This year I decided to do something a little different.  Instead of the lone pj pants, I made three sets: one that included a robe, top and pants and the other two a top, pants and head wrap.  For each set I used a combination of various patterns.  

The first, is the Pattern Union Molly T-shirt, Simplicity S2476 robe, and Simplicity S2290 pants.  The combination of the three is the perfect gift.






This is the first time I've posted a review of the  Molly Tee.  I had made it once before, but didn't blog and share any photos of my t-shirt.  It is a basic t-shirt pattern with the shoulder seam 1.5 inches forward so it's visible from the front.  The pattern comes in multiple cup sizes and with three different sleeve lengths. I made the short sleeve version with the appropriate cup size for my sister.  It comes in sizes 6 to 26.

Simplicity M2290 The pants super easy.  One piece pant pattern with an elasticized waist that sews up in a flash.  I made this one dozens of times. The pattern comes in sizes XS to XL.

McCall M2476 This is an oldie, but it is still in print.  I purchased my copy in 2003.  The robe is a typical bath robe with patch pocket, front band and belt.  It comes in sizes small to xx-large.

All three coordinates look like the photo/drawing on the pattern.  The instructions were typical and easy to follow.  Nothing confusing.




My likes:
  • Molly T-shirt. I love the multiple cup sizes and the wide range of sizes available. The shoulder seam and the sleeve lengths are great too.  
  • Pants. What's not to like about them.  They are the perfect quick and easy pj pants. You can make dozens of them in a variety of lengths and colors.
  • Robe.  I like that it is a basic robe that can be made up in a variety of fabrics.  And that it is easy to make.  
All three coordinates were made in one evening.  This set was actually made Christmas Eve.  These patterns are great for beginners.

No dislikes.



All fabrics were purchased from Fabric Mart Fabrics.  I actually purchased them for myself about three years ago.  I decided to make it a gift instead of buying more fabric.

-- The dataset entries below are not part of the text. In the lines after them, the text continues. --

Photosynthesis > calvin cycle > transketolase
Lotus japonicus, MapMan bin assignment (PLAZA 5.0)

Identifier: 1.2.7
Parent terms: is a Photosynthesis > calvin cycle

Genes assigned to this bin (2):
- Lj3g0016539
- Lj5g0000937
509. TAG lipase (1-16:0, 2-18:1, 3-16:0), lipid particle (No3) (r_3280No3)
   0.00015579 prot_G8BX42 [cytoplasm] + pmet_r_3280 [lipid particle] → H+ [lipid particle] + palmitate [lipid particle] + diglyceride (1-16:0, 2-18:1) [lipid particle]
   Genes: G8BX42_TETPH

510. TAG lipase (1-16:0, 2-18:1, 3-16:0), lipid particle (No4) (r_3280No4)
   0.00015579 prot_G8C035 [cytoplasm] + pmet_r_3280 [lipid particle] → H+ [lipid particle] + palmitate [lipid particle] + diglyceride (1-16:0, 2-18:1) [lipid particle]
   Genes: G8C035_TETPH

511. TAG lipase (1-16:0, 2-18:1, 3-16:1), lipid particle (arm) (arm_r_3281)
   triglyceride (1-16:0, 2-18:1, 3-16:1) + H2O → pmet_r_3281  (lipid particle)
   Genes: G8BVF0_TETPH or G8C0A8_TETPH or G8BX42_TETPH or G8C035_TETPH

512. TAG lipase (1-16:0, 2-18:1, 3-16:1), lipid particle (No1) (r_3281No1)
   0.00015579 prot_G8BVF0 [cytoplasm] + pmet_r_3281 [lipid particle] → H+ [lipid particle] + palmitoleate [lipid particle] + diglyceride (1-16:0, 2-18:1) [lipid particle]
   Genes: G8BVF0_TETPH

513. TAG lipase (1-16:0, 2-18:1, 3-16:1), lipid particle (No2) (r_3281No2)
   0.00015579 prot_G8C0A8 [cytoplasm] + pmet_r_3281 [lipid particle] → H+ [lipid particle] + palmitoleate [lipid particle] + diglyceride (1-16:0, 2-18:1) [lipid particle]
   Genes: G8C0A8_TETPH

514. TAG lipase (1-16:0, 2-18:1, 3-16:1), lipid particle (No3) (r_3281No3)
   0.00015579 prot_G8BX42 [cytoplasm] + pmet_r_3281 [lipid particle] → H+ [lipid particle] + palmitoleate [lipid particle] + diglyceride (1-16:0, 2-18:1) [lipid particle]
   Genes: G8BX42_TETPH

515. TAG lipase (1-16:0, 2-18:1, 3-16:1), lipid particle (No4) (r_3281No4)
   0.00015579 prot_G8C035 [cytoplasm] + pmet_r_3281 [lipid particle] → H+ [lipid particle] + palmitoleate [lipid particle] + diglyceride (1-16:0, 2-18:1) [lipid particle]
   Genes: G8C035_TETPH

516. TAG lipase (1-16:0, 2-18:1, 3-18:0), lipid particle (arm) (arm_r_3282)
   triglyceride (1-16:0, 2-18:1, 3-18:0) + H2O → pmet_r_3282  (lipid particle)
   Genes: G8BVF0_TETPH or G8C0A8_TETPH or G8BX42_TETPH or G8C035_TETPH

517. TAG lipase (1-16:0, 2-18:1, 3-18:0), lipid particle (No1) (r_3282No1)
   0.00015579 prot_G8BVF0 [cytoplasm] + pmet_r_3282 [lipid particle] → H+ [lipid particle] + stearate [lipid particle] + diglyceride (1-16:0, 2-18:1) [lipid particle]
   Genes: G8BVF0_TETPH

518. TAG lipase (1-16:0, 2-18:1, 3-18:0), lipid particle (No2) (r_3282No2)
   0.00015579 prot_G8C0A8 [cytoplasm] + pmet_r_3282 [lipid particle] → H+ [lipid particle] + stearate [lipid particle] + diglyceride (1-16:0, 2-18:1) [lipid particle]
   Genes: G8C0A8_TETPH

519. TAG lipase (1-16:0, 2-18:1, 3-18:0), lipid particle (No3) (r_3282No3)
   0.00015579 prot_G8BX42 [cytoplasm] + pmet_r_3282 [lipid particle] → H+ [lipid particle] + stearate [lipid particle] + diglyceride (1-16:0, 2-18:1) [lipid particle]
   Genes: G8BX42_TETPH
MapMan bin: Solute transport > channels > MIP family > Nodulin-26-like intrinsic protein (NIP)
Species: Physcomitrium patens
Database: MapMan bin assignment (PLAZA 5.0)
Identifier: 24.3.1.1
Parent terms: is a Solute transport > channels > MIP family

Genes assigned to this bin (6):
- LOC112274131 (aquaporin NIP1-1)
- LOC112273051 (aquaporin TIP1-2)
- LOC112281051 (aquaporin NIP1-1)
- LOC112292167 (putative aquaporin NIP5-1)
- LOC112289390 (aquaporin NIP1-1)
- LOC112290608 (aquaporin NIP1-1)
sjapgem S.japonica carotenoid curated: pyruvate fermentation to butanol I
Organism: Saccharina japonica
6 reactions and 17 genes.

- pyruvate + coenzyme A + 2 an oxidized ferredoxin [iron-sulfur] cluster <-> acetyl-CoA + CO2 + 2 a reduced ferredoxin [iron-sulfur] cluster + H+ in the cytosol. pyruvate oxidoreductase, encoded by (SJ09312) or (SJ19470) or (SJ15200).
- 2 acetyl-CoA <-> acetoacetyl-CoA + coenzyme A in the cytosol. acetyl-CoA acetyltransferase, encoded by (SJ14898) or (SJ09371) or (SJ21818).
- (S)-3-hydroxybutanoyl-CoA + NAD+ <-> acetoacetyl-CoA + NADH + H+ in the cytosol. (S)-3-hydroxybutanoyl-CoA dehydrogeanse, encoded by (SJ21390) or (SJ01444) or (SJ17348) or (SJ16470) or (SJ16180) or (SJ07211) or (SJ06127) or (SJ03584).
- (S)-3-hydroxybutanoyl-CoA <-> H2O + crotonyl-CoA in the cytosol. (S)-3-hydroxybutanoyl-CoA dehydrogenase, encoded by (SJ03913) or (SJ07211) or (SJ03584).
- a reduced electron-transfer flavoprotein + crotonyl-CoA -> an oxidized electron-transfer flavoprotein + butanoyl-CoA + H+ in the cytosol. butanoyl-CoA dehydrogenase, encoded by SJ19669.
- butan-1-ol + NAD+ <-> butan-1-al + NADH + H+ in the cytosol. rxn02527, encoded by SJ09853.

The robe is Mint Polyester/Lycra Jacquard Double Knit 60" wide.  It is springy and has a pebble texture.  The pajamas is Green/Sky Blue/White Cotton/Lycra Palm Leave Clusters Print Jersey with a smooth hand.  Both fabrics were great to work with.

I made no changes to the robe.  I literally made it straight out of the envelope.  For the Molly t-shirt, I made a swayback adjustment with a center back seam. For the pants I just added length to them and made a cuff at the bottom.

To date I've made the Molly T-shirt four times.  It's a winner and a TNT for sure. ;-)  The pants already a TNT.  And the robe I'd make it again too.    All three coordinates are highly recommended for all level sewists.  

I'm glad I decided a make a complete pajama and robe set.  My sister was very happy too.  She couldn't wait to wear them and to make a request for more pj sets for like right now.  Lol  This set is a winner all the way around.  A quick and easy sew for me and an extremely happy recipient. 

Parting Shot:  This is Bella.  My sister's new pup and the newest member of the Burwell chan.  Bella was about 2.5 months at the time of this picture.






Monday, October 19, 2020

My First Cashmerette Appleton Dress





Wheee!

After that ten plus hour blouse, I needed something quick and easy.  The Cashmerette Appleton Dress fit the bill.  I used her sizing chart and my t-shirt dress sloper to help identify my size.  This process significantly reduced the amount of time that I would spend on fit adjustments.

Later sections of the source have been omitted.